:: Data for this task ::
Gut microbiome atlas model msp_0618: Chloroalkane and chloroalkene degradation
Organism: Turicimonas muris (metagenomic species pangenome msp_0618)
3 reactions.
The model file names no subsystems; reactions are grouped by the subsystem or pathway that their identifiers have in BiGG, VMH, KEGG or MetaCyc.

- H2O + 3-Chloroallyl aldehyde => 3 H+ + trans-3-Chloroacrylic acid in the cytosol. rxn03552 (EC 1.2.1.3), no gene assigned.
- H2O + NAD + 2-Chloroethanal => NADH + 2 H+ + Chloroacetic acid in the cytosol. Chloroacetaldehyde:NAD+ oxidoreductase (EC 1.2.1.3), no gene assigned.
- H2O + cis-3-Chloroallyl aldehyde => 3 H+ + cis-3-Chloroacrylic acid in the cytosol. rxn06890 (EC 1.2.1.3), no gene assigned.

:: Your goal ::
Begin with the line that contains "- H2O + NAD" and end with the last line of the records; set down every line in that span exactly, and nothing else.

:: Answer to this task ::
- H2O + NAD + 2-Chloroethanal => NADH + 2 H+ + Chloroacetic acid in the cytosol. Chloroacetaldehyde:NAD+ oxidoreductase (EC 1.2.1.3), no gene assigned.
- H2O + cis-3-Chloroallyl aldehyde => 3 H+ + cis-3-Chloroacrylic acid in the cytosol. rxn06890 (EC 1.2.1.3), no gene assigned.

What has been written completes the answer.